А когда вернулся, его было не узнать, словно вместе с одеждой поменялся и сам человек. Теперь на нем была просторная шелковая рубаха ослепительно-зеленого цвета, перехваченная наборным серебряным пояском, широкие брюки, вольно нависавшие над мягкими сапогами с низкими каблуками, опоясанными по изгибу тонкими, чуть загнутыми подковками. Но не в этом главное, а в другом – следа не осталось от прежней улыбчивости и добродушия. Взгляд – суров, сам сосредоточен, напряжен и прям, как солдатский штык. Вышел быстрым шагом на середину залы, остановился и досадливо поморщился: запаздывали работники, а он этого не любил.
Но они уже бежали сломя головы. Один нес черную шляпу с плоским верхом, второй – длинный узкий стакан с коньяком, а третий и четвертый тянули на веревках, привязанных к ошейникам, медведей – Мишку и Машку, которые нынешней весной были доставлены из тайги и теперь проживали на усадьбе, пугая своим рыком собак, в отдельной загородке.
Гости дружно и боязливо отодвинулись к стенам.
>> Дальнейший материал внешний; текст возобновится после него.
CIDEA, STK33, KRT14, QPCT, VPS13A, SPEF1, BGLAP, AIFM3, NCALD, MPND, IL1A, CD38, MAP1LC3A, MCTS2, MOB3C, GNS, MIR4301, GPNMB, FGF7P6, PLOD1, GUCD1, IL18BP, STIM1, IFT46, LINC00339,
KCNJ5, PICSAR, HS6ST1, PTX4, TGFBR1, APBA2, SEMA3F, GTPBP1, LGALS2, SLC11A1, SMARCA4, CD58, MTCL1, PPIB, PYGM, MLLT11, FLYWCH1, ZCCHC4, UPK3BL1, OR51B4, CCT7, HCAR2, MIR548D2, PSG1, DSP,
DAAM1, ENTPD7, KDM2B, SLC25A17, ADRA1B, GHRHR, EFCAB11, PKHD1L1, SEC16B, MT2A, YY1AP1, ARHGAP1, OAS3, TSSK2, ABCC4, SPDYE2, SLX4IP, LOC642852, PFKFB4, ACP7, ITGB5, DNAI7, EVX2, NDUFB10, RAB11FIP5,
BPESC1, RAB18, RACGAP1, EFNA1, ANO9, RRP12, ZNF721, MIR200C, RMI2, HNRNPR, MRPL42P5, EGR1, RET, CLBA1, BTRC, ONECUT3, MAP4K3, NRCAM, CHLSN, NUBPL, OR10V1, MOV10L1, UQCC5, HACD2, SURF2,
MICB, HOMER2, NDUFA10, STAT1, TTLL1, DFFB, LRFN5, TTBK2, RNPEP, GABPB1, TSEN54, ATXN7, ATG10, GABPB1-IT1, LINC01599, PSRC1, DUSP3, OR5E1P, AP2S1, PRPF40B, NFE2, MYOT, NSUN5P2, P4HB, PSMB10,
RC3H1, SNORA38, EPAS1, SAMD4A, FLVCR1-DT, AMOT, HS1BP3, HOXC12, XRCC1, ESYT1, XRCC3, COG6, CD74, MTAP, ULK1, MROH1, PHYHIP, SLC39A6, S100A11, TDRD1, KLF6, DOCK10, OAS1, MR1, DEGS2,
CCDC106, HPS1, TNRC6C, RBM39, PLCD1, CTAGE4, NR0B1, GALNT18, FCGR2A, EMC7, SNORA48, EXOG, SIPA1L3, BAG6, ADGRF3, ZNF816, MIR548N, MDFI, MKNK1, NOC3L, TSPAN5, LYPD3, GLYCTK, PCDH9, TLR10,
GJB4, UBE2F, TMEM175, MAPK1, GPR143, CDH20, IGSF8, SNN, ZFP91-CNTF, PFDN4, FLRT2, SNORA38B, BCAR1, TMEM168, RB1, CEL, DMTN, MICA, KATNB1, SAMD5, PGLYRP3, ING5, FMN1, KCTD20, PISD,
SNORA66, PLIN5, MIR1206, PAQR5, OCEL1, SYT11, LLGL1, PLEKHO1, BAP1, PIGQ, SLC26A2, DAP, CHSY1, PACRG, SLC60A1, SLC25A5, SMPDL3B, TKFC, LRRC58, ASPRV1, PSG9, LINC00265, PDK2, UQCR10, HIP1R,
HOGA1, FAM215A, ANXA8L1, CA1, EID2, DIDO1, TBC1D2, ZNF853, SGIP1, DPY30, HNF4A, PKNOX1, LHPP, HEMK2, KIAA1549L, PKP4, SLC35A2, FETUB, FIS1, PIM2, ASTL, TPM1, ZBED8, NSDHL, SLC35F6,
NHLRC2, TFCP2, SEPHS2, AKR1B1, RELL1, NFAT5, SNTA1, LOC100128573, SLC25A47, ATE1, RPL7A, ENTREP1, ENSA, PFDN2, BANF1, ITGA9, UBALD2, NEK4, UGT1A8, VARS2, HS6ST3, IKBKB, LUC7L2, KDM2A, TRAPPC2L,
GPX8, C17orf78, TMEM204, SACK1H, IFI30, GLT8D1, NHSL3, CUL2, ABTB2, NIBAN2, POLR1G, TSC2, FBXL6, TGFB1I1, SMARCA2, TFEB, SNORA80A, NPTX1, PDIA6, CACHD1, TSHZ2, P3H4, SS18L1, B4GALT4, DLX2,
TMPRSS13, KDM4B, HCAR1, DNAL4, GLIS2, AHRR, BNIPL, LMTK2, SPAG17, TMIGD1, KIAA0232, SLIT2, ARL14EP, TRABD2A, CPSF4L, FAM89A, CDC42, CLDN10, ZFYVE27, TEX19, SPMAP1, SEMA6B, NLRP1, UPK3B, RTL10,
RTN4R, KSR1, ERAL1, NUAK2, STARD5, HOXD9, NUDCD3, ARHGAP11A, SLC4A7, LOC728323, HSPB1, VANGL1, POLR1B, MAB21L3, DDX52, PA2G4, HOOK2, GFAP, CCDC12, SCN5A, WNT10A, FEZ1, FAM89B, RIOK3, MARK4,
CCDC146, ALOX15B, TEKT5, CHADL, ARL4D, PIWIL1, LY6E-DT, RHBDF2, RPL5, RNASEL, MSRA, ERC2-IT1, TXLNA, MTMR1, BMP6, NRXN1, MLH1, TERF2, ADAMTS8, GRAP2, TRIM43B, TP63, ZSCAN5A, OTUD7A, TERC,
COX8A, CISH, TMEM164, VCF1, ZNF658B, LRRC10B, SPTBN2, BDKRB2, GFOD1, RNF215, CELA3A, ASCL2, TNK1, LAMP1, CD79B, RNU5E-1, ULBP2, CA12, PRM2, ARMC6, COMP, SPA17, CD82, UBA7, SNX27,
SH3BP5, SNAPC2, LAMB3, ACSBG1, CD46, ZBTB46, JMJD7-PLA2G4B, ETV3, ECI2, LMNTD2, CD68, MTX3, FLYWCH2, ASIC1, ZNF696, WDR90, SPTB, UMODL1, MIR4323, ZFP41, CLDN15, TEX2, MIR200B, ARID1B, CARD10,
DNAJC18, NYNRIN, CMKLR2, CYB561, TMEM165, TSC22D2, HOXD12, MIR639, USHBP1, NT5DC1, TRIM62, NME2P1, MTRNR2L8, GPATCH2L, DOT1L, CSK, BMERB1, SLC71A1, RAET1E, TANC1, CDH1, RPF2, GNB1L, PCDHGA4, EFS,
EPB41L1, ICMT, DTNA, ADAM12, DHX32, RBFOX1, LSAMP, SNORD36B, VSIG10, SORBS2, ATP6V1E1, LINC00304, RREB1, EPB41, ADNP, WDR91, GSG1, NDRG3, EHMT1, FAM181A-AS1, MIR939, THEM4, CAPS, PRDM6, RER1,
Targets supported by CLASH, HITS-CLIP, PAR-CLIP (1):
FASN

Targets supported by CLASH, PAR-CLIP, qCLASH (1):
- EIF3B (eukaryotic translation initiation factor 3 subunit B)

Targets supported by Chimeric fragments (5):
- CNOT6 (CCR4-NOT transcription complex subunit 6)
- MAPK1IP1L (mitogen-activated protein kinase 1 interacting protein 1 like)
- MIS12 (MIS12 kinetochore complex component)
- SLC30A1 (solute carrier family 30 member 1)
- ZNF460 (zinc finger protein 460)

Targets supported by Chimeric fragments, HITS-CLIP (1):
TENM3

Targets supported by HITS-CLIP (997):
AAAS, ABCA2, ABCB1, ABCD2, ABI2, ABI3BP, ACACA, ACAP3, ACO1, ACSL3, ACTR5, ACVR2B, ADAM23, ADAR, ADCY3, ADGRB3, ADGRL2, ADGRL3, ADGRV1, ADI1, ADIPOR1, ADNP2, ADRM1, ADSL, AFF2,
AFF4, AGAP2, AGTPBP1, AHCY, AHSA1, AIFM1, AK3, AKAP1, AKAP11, AKAP6, AKIRIN2, ALDH1L1, ALDOA, ALG13, AMMECR1L, ANGEL1, ANK2, ANK3, ANKMY2, ANKRD28, ANKRD40, ANKRD50, ANLN, ANO10, ANO3,
ANXA7, AP2B1, AP2M1, AP3B1, AP4E1, AP5M1, APH1A, APLNR, APLP1, APPL1, AQP1, ARAF, ARFGEF2, ARFGEF3, ARHGAP12, ARHGAP33, ARHGEF10, ARHGEF12, ARID1A, ARL2, ARL2-SNX15, ARNT2, ARPC4, ARVCF, AS3MT,
ASAP3, ASH1L, ATG7, ATP1A2, ATP1A3, ATP1A4, ATP2B1, ATP2B2, ATP2B3, ATP6V0B, ATP6V1H, ATPAF1, ATPSCKMT, ATRN, ATRNL1, ATXN2, ATXN7, ATXN7L3B, AUH, B3GALT9, BAG4, BAIAP3, BANP, BBS12, BBS4,
BCAP31, BCL2L11, BCL2L13, BCL7A, BCLAF1, BDH1, BDP1, BECN1, BICC1, BICD2, BLOC1S6, BLTP1, BMP2K, BMPR2, BORCS7-ASMT, BRD4, BRWD1, BSN, BTAF1, BTG1, BTRC, BYSL, C14orf132, C2orf68, CAB39L,
CABLES2, CACHD1, CACNA1B, CACNA2D1, CACNB2, CACNG3, CADM2, CADM3, CALCRL, CAMK2D, CAMK2G, CAMKV, CAMTA2, CAND1, CAP1, CAPRIN1, CAPZB, CBX5, CCDC12, CCDC186, CCDC22, CCDC71, CCDC88A, CCNB1IP1, CCNC,
CCP110, CCT6A, CD59, CD63, CD9, CDADC1, CDC25C, CDC6, CDH11, CDH2, CDK6, CDKL2, CDS2, CDSN, CELSR2, CELSR3, CEP350, CES2, CFAP97, CFL2, CHD1L, CHMP1A, CHPT1, CIRBP, CIT,
CLDN7, CLIP3, CLK2, CLMP, CLSTN1, CLSTN2, CNOT1, CNOT2, CNTN1, CNTNAP5, COA7, COASY, COL11A1, COL8A1, COPB2, COPS8, CORO1B, CPNE6, CPNE8, CPNE9, CPSF1, CPSF6, CPT1A, CRIM1, CRYBG3,
CSNK2B, CSRNP3, CSRP2, CTNS, CTR9, CUL4B, CUL5, CUTA, CXXC5, CYB561D1, DAB2IP, DACH2, DCAF12, DCAF13, DCBLD2, DCC, DCLRE1B, DCTN4, DCUN1D4, DDB1, DDHD1, DDX17, DDX24, DDX3Y, DDX51,
DDX56, DENND1A, DEPDC1, DEPDC5, DGAT2, DGKD, DHCR24, DHTKD1, DHX29, DHX8, DIAPH2, DIP2A, DIP2C, DISP2, DLG2, DLG4, DMTF1, DMXL1, DMXL2, DNAI7, DNAJA2, DNAJB5, DNAJB6, DNAJC12, DNAJC3,
DNM1, DNM2, DNM3, DOCK4, DOCK9, DOP1A, DPYD, DSEL, DST, DSTYK, DTNB, DUSP1, DUSP19, DYNC2I1, DYNC2I2, DYNLT3, DYRK2, ECH1, ECI2, ECRG4, EEA1, EEF1A1, EHD4, EIF2AK3, ELAC2,
ELAPOR2, ELAVL3, ELF2, ELMOD2, ELOA, ELOVL5, EMC7, EML2, EML3, ENAH, ENC1, ENDOG, ENPP4, ENSG00000259529, ENSG00000262302, ENSG00000262660, ENSG00000264058, ENSG00000266086, ENSG00000268173, ENSG00000268361, ENSG00000273259, ENSG00000273734, ENSG00000282034, ENSG00000284341, ENSG00000284431,
ENSG00000285304, ENSG00000285404, ENSG00000285505, ENSG00000285542, ENSG00000285547, ENSG00000285791, ENSG00000285816, ENSG00000285854, ENSG00000286001, ENSG00000288591, ENSG00000288640, ENSG00000288683, ENSG00000288711, ENSG00000288725, ENSG00000288894, ENSG00000289720, ENTPD3, EPC1, EPDR1, EPHA4, EPS15, ERC1, ERLIN1, ETS1, EXD2,
EXO1, EXOC3, EXOC5, EXOC7, FAABTP, FAF1, FAH, FAM199X, FAM219B, FAM8A1, FAT3, FBL, FBXL17, FBXO27, FBXO3, FER, FERMT2, FGF14, FIP1L1, FJX1, FN1, FNIP1, FOSL2, FOXJ3, FREM2,
FRY, FUS, FZD6, G3BP1, GAB1, GALNT1, GAN, GAREM1, GARS1, GART, GATD1, GDAP2, GFRA1, GGNBP2, GIGYF2, GLCCI1, GLI3, GMCL1, GNB1, GNB2, GNPAT, GOLGA2, GOLGA7, GOLPH3, GOT1,
GPATCH2L, GPHN, GPM6B, GPN1, GPN3, GPRASP1, GREB1, GRIA1, GRIN2B, GRPEL1, GRSF1, GSK3B, GSR, GTF3C4, HACD3, HAPSTR1, HAT1, HCLS1, HDAC4, HDAC8, HDGFL2, HDGFL3, HDLBP, HEATR5A, HEATR5B,
HECTD4, HECW1, HELZ, HERC1, HEY2, HIC2, HIPK1, HNRNPA1, HNRNPA1L3, HNRNPUL1, HP1BP3, HPCAL4, HS3ST4, HSDL2, IARS1, ICE1, IFFO2, IFI6, IFRD1, IFT172, INO80D, INPP5B, INPP5D, INTS8, IPO5,
IQGAP1, IQSEC1, IREB2, ISG20L2, ITCH, ITGA2, ITGA8, ITPR2, IVD, JAG1, JAK2, JARID2, JAZF1, JUN, KALRN, KAT5, KBTBD11-OT1, KBTBD2, KCNA3, KCNA6, KCNF1, KCNJ9, KDM5D, KDM6A, KDM7A,
KHDC4, KIAA1549L, KIDINS220, KIF13B, KIF1A, KIF1B, KIF21A, KIF2A, KIF3C, KIF5A, KIT, KITLG, KLF7, KLF9, KLHL11, KLHL12, KLHL23, KLHL3, KLHL5, KRT222, KY, LAMP2, LARGE1, LARP1B, LARP4B,
LARS2, LAS1L, LDB1, LDHB, LEF1, LEMD3, LENG8, LIFR, LIG4, LIMCH1, LIMK1, LIN54, LMOD1, LMTK2, LONP2, LRP1, LRP5, LRRC1, LRRC28, LRRC49, LRRC7, LRRC8A, LRRN1, LYPLA2, LZTS3,
MACF1, MACROH2A1, MAF1, MAGED1, MAML3, MAN1A2, MAOB, MAP1B, MAP2, MAP3K2, MAPK14, MAPK6, MAPK7, MARCHF6, MARK1, MARK3, MATR3, MBTD1, MCCC1, MCHR1, MCM6, MCPH1, MDGA1, MED14, MERTK,
MET, METTL3, MGAT2, MGAT5B, MGMT, MICAL2, MIEF1, MIER3, MIF4GD, MIMS1, MKNK1, MLLT6, MMS19, MON2, MRPL12, MRPL44, MRPL47, MRPL48, MRPS27, MSANTD3-TMEFF1, MSH2, MSI2, MTDH, MTHFR, MTIF3,
MTREX, MTURN, MYBL2, MYH10, MYLIP, MYO15B, MYO9A, MYORG, NAGS, NANS, NARS2, NAV2, NCAM1, NCAM2, NCDN, NCEH1, NCF2, NCOA3, NCOA5, NCOR1, NDUFS8, NEO1, NEURL1, NFRKB, NFYA,
NIPA2, NIPAL3, NIPBL, NIPSNAP1, NKTR, NLN, NOMO2, NOMO3, NOTCH1, NOTCH4, NPM1, NQO1, NRXN1, NSMCE3, NSUN5, NT5C2, NTM, NTRK2, NUDT21, NUMA1, NUP88, NUP98, NXN, OGT, OPA1,
ORC5, ORMDL3, OTUD7A, OXSR1, PAK5, PAM, PANK3, PANK4, PAPOLG, PAPSS1, PARD3, PCDH11Y, PCDH17, PCDH8, PCDH9, PCDHA1, PCDHA10, PCDHA11, PCDHA12, PCDHA13, PCDHA2, PCDHA3, PCDHA4, PCDHA5, PCDHA6,
PCDHA7, PCDHA8, PCDHA9, PCDHAC1, PCDHAC2, PCDHGC5, PCIF1, PCMT1, PCNX1, PCNX3, PDE3B, PDIA3, PDK3, PDXDC1, PDXP, PECAM1, PEX1, PFKL, PGM2, PHF21A, PHF6, PHF8, PHLDB1, PIAS2, PIAS3,
PIGA, PIGO, PIK3R2, PIKFYVE, PINK1, PIP4K2B, PJA2, PLEKHA6, PLPPR4, PLXNA4, PMEPA1, PNISR, PNN, PNPLA2, POGK, POLA2, POLG, POLR1F, POLR2B, POM121, POM121C, POP4, PPFIA1, PPFIA2, PPM1A,
PPM1E, PPP1R12A, PPP1R2, PPP2CB, PPP2R2D, PPP5C, PPP6C, PRAG1, PRDX5, PREP, PREX1, PRKAA1, PRKCA, PRKCD, PRKD3, PRNP, PROM2, PRPF39, PRPF4, PRR36, PRR5L, PRRC2B, PRSS8, PSEN1, PSME4,
PSMF1, PSMG2, PTCHD4, PTGDS, PTOV1, PTPN4, PTPRD, PTPRU, PTPRZ1, PUM1, PXDN, QARS1, QSER1, R3HDM1, RAB1B, RAB3B, RAB3IP, RAB5B, RAD23B, RALGAPB, RALYL, RAP1A, RAPGEF2, RASGEF1B, RASGRF1,
RASGRP3, RASL11A, RBBP9, RBM18, RBM24, RBM4, RBM5, RBM6, RBX1, RCAN1, RCOR1, RCOR3, RECK, REEP1, RELN, REPS1, RETREG2, RFX3, RGMB, RGS6, RHOB, RHOBTB3, RILPL1, RIMBP2, RIMS1,
RIMS2, RIMS3, RIOK2, RNASEL, RNF121, RNF31, RNF41, ROBO1, ROCK2, RPE, RPL12, RPN1, RPS8, RPUSD1, RRM2, RTL8C, RTN3, RYBP, SACK1H, SACS, SALL1, SAMD12, SAMTOR, SART1, SBNO1,
SCAF11, SCAMP5, SCAPER, SCLT1, SCN3B, SDHA, SEC24B, SEC62, SEC63, SECISBP2, SEMA5A, SEMA6A, SEPTIN3, SERBP1, SERPINA3, SERTM1, SESN2, SESN3, SEZ6L, SF3B3, SFMBT1, SFXN2, SH3BP5, SH3PXD2A, SH3TC1,
SHTN1, SIK3, SIN3B, SIPA1L2, SIRPA, SLAIN1, SLAIN2, SLC12A4, SLC1A1, SLC20A2, SLC25A25, SLC25A28, SLC25A44, SLC26A2, SLC35B1, SLC35B2, SLC38A1, SLC44A1, SLC45A4, SLC7A2, SLCO3A1, SLIT2, SLITRK1, SLTM, SMAD1,
SMAP1, SMARCA2, SMARCA5, SMARCC1, SMARCD1, SMC4, SMCR8, SMG6, SMURF2, SNPH, SNX25, SORBS1, SORL1, SOX5, SPAG9, SPG11, SPG7, SPON1, SPPL2B, SPRY4, SPTBN2, SRF, SRPK2, SRSF1, SRSF11,
ST8SIA5, STARD8, STAT1, STK4, STXBP5L, SUPT3H, SUSD6, SYN1, SYNCRIP, SYNE1, SYNE2, SYNGAP1, SYNRG, TACC2, TACR1, TAF15, TAFA5, TANC2, TARS1, TBC1D23, TBC1D30, TBCC, TBX2, TCAF1, TCAIM,
TDG, TDRD3, TENM2, TET2, TET3, TEX2, TF, TGFB2, TGFBI, TGFBR2, THADA, THBS1, THBS2, THOC2, THOP1, TJP1, TMCC1, TMEFF1, TMEM167B, TMEM185A, TMEM263, TMEM9, TMPPE, TMTC1, TMTC3,
TNKS2, TNPO1, TNR, TOM1, TOPBP1, TOX2, TPGS2, TRABD2A, TRAPPC13, TRIM24, TRIM3, TRIM37, TRIM65, TRIP12, TRIP13, TRMT1L, TRMT2B, TRNT1, TRRAP, TRUB2, TSPAN5, TSR1, TTC3, TTC39B, TTLL11,
TTYH2, TUBA8, U2SURP, UBA3, UBAP2L, UBE2B, UBE2V2, UBR3, UBR5, UBTD2, UBTF, UCHL1, UGT8, UHMK1, UHRF2, ULK4, UNC45A, UPF3A, UQCC2, URI1, USF1, USP32, USP33, USP34, USP47,
USP8, USP9X, USP9Y, VANGL1, VANGL2, VPS13A, VPS13B, VPS13C, VPS13D, VPS8, VSNL1, VWA7, VXN, WDR59, WDTC1, WIPI2, WNK1, WWC3, XBP1, XPO6, XPOT, XRCC1, XRN2, YEATS2, YWHAB,
ZBTB2, ZBTB20, ZBTB43, ZC3H4, ZC3H6, ZCCHC3, ZDHHC9, ZEB2, ZFP36L1, ZFP91, ZFP91-CNTF, ZFP92, ZFX, ZHX3, ZMAT4, ZNF121, ZNF384, ZNF462, ZNF619, ZNF664, ZYG11B, ZZZ3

Зала в один миг стала как будто еще просторней. Работники отцепили веревки от ошейников, и медведи, недовольно поматывая головами, недобро поглядывая вокруг темными глазками, переступали лапами по паркету. В наступившей тишине хорошо слышался костяной постук когтей.
Захар Евграфович откинул со лба волосы, натянул на голову шляпу, выправил ее, держась за поля двумя руками, затем поставил сверху стакан с коньяком, подвигал его, устанавливая точно посередине, и плавно взмахнул рукой. Хор рванул, словно ринулся на санках с крутой горы:
Ах вы, сени, мои сени,
Сени новые мои!
Медведи поднялись на задние лапы и, по-прежнему поматывая головами, принялись изображать нечто вроде кружения вокруг хозяина. А сам он, удерживая на голове стакан с коньяком, пошел в легком, невесомо-осторожном плясе, пристукивая подковками сапог по паркету. Взмахивал в такт руками, и широкие рукава рубахи бились и взметывались, словно зеленые крылья. Стакан с коньяком даже не колебался, будто его гвоздем приколотили.
А хор буйствовал, набирая скорость и силу, – так сани, рванувшись с обрыва, летят, как воздушные, не ведая никакого удержу. И Захар Евграфович не отставал, убыстряя свой пляс, по-прежнему легкий и невесомый. Медведи, словно подхватывая стремительно летящий напев, шлепнулись на передние лапы, и давай кувыркаться, издавая негромкое урчанье – недовольны были такой работой, да деваться некуда, приходилось исполнять приказание, отрабатывая сытую и щедрую кормежку.
Кончилась песня.
Захар Евграфович замер, чуть наклонил голову, стакан соскользнул со шляпы, и он перехватил его на лету, выпил коньяк мелкими глотками до дна и жахнул пустую посудину себе под ноги – только стеклянные брызги разлетелись по паркету!
Дивное было зрелище!
Гости хлопали, как в театре, не жалея ладоней. А супруга исправника, Нина Дмитриевна, подбежала, не боясь медведей, приподнялась на цыпочки и звонко чмокнула именинника в побледневшую от напряжения щеку.